• _EXERCISE PROMPT_: Set down each line from the start of the material exactly, please, up to and including the one that contains "Source: Rat Genome".

• _DATA_:

# Leigh disease

Organism: Homo sapiens
Source: Rat Genome Database disease ontology annotations
Evidence codes: EXP inferred from experiment; IAGP association of genotype and phenotype; ISO sequence orthology; ISS sequence or structural similarity; NAS non-traceable author statement; TAS traceable author statement

A cytochrome-c oxidase deficiency disease characterized by progressive loss of mental and movement abilities. Symptoms usually begin between ages of three months and two years and include loss of appetite, vomiting, irritability and seizure activity.

Genes annotated directly (68):
- NDUFA9 (NADH:ubiquinone oxidoreductase subunit A9): IAGP from ClinVar PMID:25741868
- NDUFS3 (NADH:ubiquinone oxidoreductase core subunit S3): EXP from CTD PMID:14729820; IAGP from ClinVar; IAGP from ClinVar PMID:17576681; 2 more
- LIPT1 (lipoyltransferase 1): IAGP from ClinVar PMID:25741868
- IARS2 (isoleucyl-tRNA synthetase 2, mitochondrial): IAGP from ClinVar PMID:25130867
- GFM1 (G elongation factor mitochondrial 1): IAGP from ClinVar PMID:16199547
- NDUFS1 (NADH:ubiquinone oxidoreductase core subunit S1): IAGP from ClinVar; IAGP from ClinVar PMID:25741868; IAGP from ClinVar PMID:28492532
- COX15 (cytochrome c oxidase assembly factor COX15): IAGP from ClinVar; IAGP PMID:15235026; IAGP from ClinVar PMID:25741868; 1 more
- MT-ATP6 (mitochondrially encoded ATP synthase 6): IAGP from ClinVar; IAGP from ClinVar PMID:16050984; IAGP from ClinVar PMID:16217706; 14 more
- SDHA (succinate dehydrogenase complex flavoprotein subunit A): IAGP from ClinVar; IAGP from ClinVar PMID:11423010; IAGP from ClinVar PMID:1492653; 8 more
- MT-CO1 (mitochondrially encoded cytochrome c oxidase I): IAGP from ClinVar; IAGP from ClinVar PMID:10590437; IAGP from ClinVar PMID:15647368; 2 more
- LOC112529895: IAGP from ClinVar; IAGP from ClinVar PMID:28492532
- LOC125371495: IAGP from ClinVar PMID:25741868
- ECHS1 (enoyl-CoA hydratase, short chain 1): EXP from CTD PMID:25125611; IAGP from ClinVar PMID:25393721
- MT-ND3 (mitochondrially encoded NADH dehydrogenase 3): IAGP from ClinVar; IAGP from ClinVar PMID:11456298; IAGP PMID:14705112; 1 more
- FOXRED1 (FAD dependent oxidoreductase domain containing 1): IAGP from ClinVar; IAGP from ClinVar PMID:20818383; IAGP from ClinVar PMID:25741868; 1 more
- SERAC1 (serine active site containing 1): IAGP from ClinVar PMID:25741868
- SLC19A3 (solute carrier family 19 member 3): ISO from OMIA PMID:10664957
- COQ9 (coenzyme Q9): IAGP from ClinVar PMID:25741868
- KGD4 (alpha-ketoglutarate dehydrogenase subunit 4): IAGP from ClinVar
- FASTKD2 (FASTK mitochondrial RNA regulator 2): IAGP from ClinVar PMID:25741868
- FARS2 (phenylalanyl-tRNA synthetase 2, mitochondrial): IAGP from ClinVar PMID:22833457; IAGP from ClinVar PMID:25741868
- FBXL4 (F-box and leucine rich repeat protein 4): IAGP from ClinVar; IAGP from ClinVar PMID:23993193; IAGP from ClinVar PMID:25741868
- MTFMT (mitochondrial methionyl-tRNA formyltransferase): IAGP from ClinVar PMID:21907147; IAGP from ClinVar PMID:25741868
- MT-TI (mitochondrially encoded tRNA isoleucine): IAGP from ClinVar PMID:10590437
- NDUFS2 (NADH:ubiquinone oxidoreductase core subunit S2): IAGP PMID:20819849
- PYROXD2 (pyridine nucleotide-disulphide oxidoreductase domain 2): IAGP from ClinVar PMID:25741868
- NDUFAF2 (NADH:ubiquinone oxidoreductase complex assembly factor 2): IAGP from ClinVar; IAGP from ClinVar PMID:16200211; IAGP from ClinVar PMID:18180188; 4 more
- TPK1 (thiamin pyrophosphokinase 1): IAGP from ClinVar PMID:17576681
- DLAT (dihydrolipoamide S-acetyltransferase): IAGP from ClinVar PMID:25741868
- MT-ND4 (mitochondrially encoded NADH dehydrogenase 4): IAGP from ClinVar; IAGP from ClinVar PMID:14581685; IAGP from ClinVar PMID:17022785; 1 more
- SCO1 (synthesis of cytochrome C oxidase 1): IAGP from ClinVar; IAGP from ClinVar PMID:17576681; IAGP from ClinVar PMID:25741868; 1 more
- LRPPRC (leucine rich pentatricopeptide repeat containing): IAGP from ClinVar; IAGP PMID:12529507; IAGP from ClinVar PMID:25741868; 2 more
- MT-TW (mitochondrially encoded tRNA tryptophan): IAGP from ClinVar; IAGP from ClinVar PMID:19349200
- NDUFAF6 (NADH:ubiquinone oxidoreductase complex assembly factor 6): IAGP from ClinVar PMID:25741868
- SDHC (succinate dehydrogenase complex subunit C): ISS from MouseDO
- NDUFS4 (NADH:ubiquinone oxidoreductase subunit S4): EXP from CTD PMID:11181577; IAGP from ClinVar; IAGP from ClinVar PMID:10944442; 12 more
- MT-ATP8 (mitochondrially encoded ATP synthase 8): IAGP from ClinVar; IAGP from ClinVar PMID:11062027; IAGP from ClinVar PMID:1757091; 4 more
- MT-ND1 (mitochondrially encoded NADH dehydrogenase 1): IAGP from ClinVar; IAGP from ClinVar PMID:10520236; IAGP from ClinVar PMID:10590437; 16 more
- BCS1L (BCS1 ubiquinol-cytochrome c reductase complex chaperone): IAGP from ClinVar; IAGP from ClinVar PMID:17314340; IAGP from ClinVar PMID:24033266; 1 more
- MT-TH (mitochondrially encoded tRNA histidine): IAGP from ClinVar PMID:10590437
- TACO1 (translational activator of cytochrome c oxidase I): EXP from CTD PMID:19503089
- MT-CO2 (mitochondrially encoded cytochrome c oxidase II): IAGP from ClinVar; IAGP from ClinVar PMID:10590437; IAGP from ClinVar PMID:11799391; 6 more
- DLD (dihydrolipoamide dehydrogenase): IAGP from ClinVar; IAGP from ClinVar PMID:25741868; IAGP from ClinVar PMID:28492532
- VPS13D (vacuolar protein sorting 13 homolog D): IAGP from ClinVar PMID:25741868
- NDUFAF5 (NADH:ubiquinone oxidoreductase complex assembly factor 5): IAGP from ClinVar; IAGP from ClinVar PMID:16199547; IAGP from ClinVar PMID:17576681; 2 more
- MT-ND5 (mitochondrially encoded NADH dehydrogenase 5): IAGP from ClinVar; IAGP from ClinVar PMID:10590437; IAGP from ClinVar PMID:11102991; 13 more
- COX10 (cytochrome c oxidase assembly factor heme A:farnesyltransferase COX10): IAGP from ClinVar; IAGP from ClinVar PMID:22592081; IAGP from ClinVar PMID:23814038; 2 more
- MT-CO3 (mitochondrially encoded cytochrome c oxidase III): IAGP from ClinVar; IAGP from ClinVar PMID:11063732; IAGP from ClinVar PMID:15823923; 3 more
- MT-CYB (mitochondrially encoded cytochrome b): IAGP from ClinVar; IAGP from ClinVar PMID:10329023; IAGP from ClinVar PMID:10453733; 12 more
- ATP5PO (ATP synthase peripheral stalk subunit OSCP): IAGP from ClinVar PMID:25741868
- MT-TL1 (mitochondrially encoded tRNA leucine 1 (UUA/G)): IAGP from ClinVar PMID:10799437
- NDUFA10 (NADH:ubiquinone oxidoreductase subunit A10): IAGP from ClinVar; IAGP from ClinVar PMID:25741868; IAGP from ClinVar PMID:28492532
- NDUFV1 (NADH:ubiquinone oxidoreductase core subunit V1): IAGP from ClinVar; IAGP from ClinVar PMID:10080174; IAGP from ClinVar PMID:11349233; 4 more
- ERCC8 (ERCC excision repair 8, CSA ubiquitin ligase complex subunit): IAGP from ClinVar PMID:25741868
- MT-ND6 (mitochondrially encoded NADH dehydrogenase 6): IAGP from ClinVar; IAGP from ClinVar PMID:11241853; IAGP from ClinVar PMID:15637703; 5 more
- MT-ND4L (mitochondrially encoded NADH 4L dehydrogenase): IAGP from ClinVar; IAGP from ClinVar PMID:10590437; IAGP from ClinVar PMID:19394449
- MT-TK (mitochondrially encoded tRNA lysine): IAGP from ClinVar PMID:12784281; IAGP from ClinVar PMID:31965079
- SOD2 (superoxide dismutase 2): ISS from MouseDO
- MT-ND2 (mitochondrially encoded NADH dehydrogenase 2): IAGP from ClinVar; IAGP from ClinVar PMID:10590437; IAGP from ClinVar PMID:11820805; 6 more
- PARL (presenilin associated rhomboid like): ISS from MouseDO
- SURF1 (SURF1 cytochrome c oxidase assembly factor): EXP from CTD PMID:16765830; IAGP from ClinVar; IAGP from ClinVar PMID:1044388; 23 more
- GFM2 (GTP dependent ribosome recycling factor mitochondrial GFM2): IAGP from ClinVar PMID:25741868
- NDUFS7 (NADH:ubiquinone oxidoreductase core subunit S7): IAGP from ClinVar; IAGP from ClinVar PMID:10330338; IAGP from ClinVar PMID:25741868; 1 more
- HTRA2 (HtrA serine peptidase 2): IAGP from ClinVar PMID:25741868
- TIMMDC1 (translocase of inner mitochondrial membrane domain containing 1): IAGP from ClinVar PMID:25741868
- MT-TV (mitochondrially encoded tRNA valine): IAGP from ClinVar; IAGP from ClinVar PMID:11799391
- NDUFS8 (NADH:ubiquinone oxidoreductase core subunit S8): IAGP from ClinVar; IAGP from ClinVar PMID:25326637; IAGP from ClinVar PMID:25741868; 1 more
- NDUFA12 (NADH:ubiquinone oxidoreductase subunit A12): IAGP from ClinVar; IAGP from ClinVar PMID:25741868

Further genes annotated to more specific terms (2):
PC, PDHA1

Identifier: DOID:3652
Synonyms: infantile Leigh disease; infantile necrotizing encephalomyelopathy; infantile subacute necrotizing encephalopathy; juvenile Leigh disease; juvenile subacute necrotizing encephalomyelopathy; juvenile subacute necrotizing encephalopathy
Parent terms: is a cytochrome-c oxidase deficiency disease; is a Pyruvate Metabolism, Inborn Errors; is a Metabolic Brain Diseases, Inborn
Child terms with annotated genes: mitochondrial short-chain enoyl-CoA hydratase 1 deficiency (1); 3-methylglutaconic aciduria with deafness, encephalopathy, and Leigh-like syndrome (1); French Canadian Leigh disease (2); Leigh Syndrome due to Mitochondrial Complex IV Deficiency (1); Maternally Inherited Leigh Syndrome (2); Leigh Necrotizing Encephalopathy due to Pyruvate Carboxylase Deficiency (1); Leigh Syndrome, X-Linked (1); Leigh Syndrome Due To Mitochondrial Complex I Deficiency (3); Lipoyltransferase 1 Deficiency (1)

• _EXERCISE SOLUTION_:
# Leigh disease

Organism: Homo sapiens
Source: Rat Genome Database disease ontology annotations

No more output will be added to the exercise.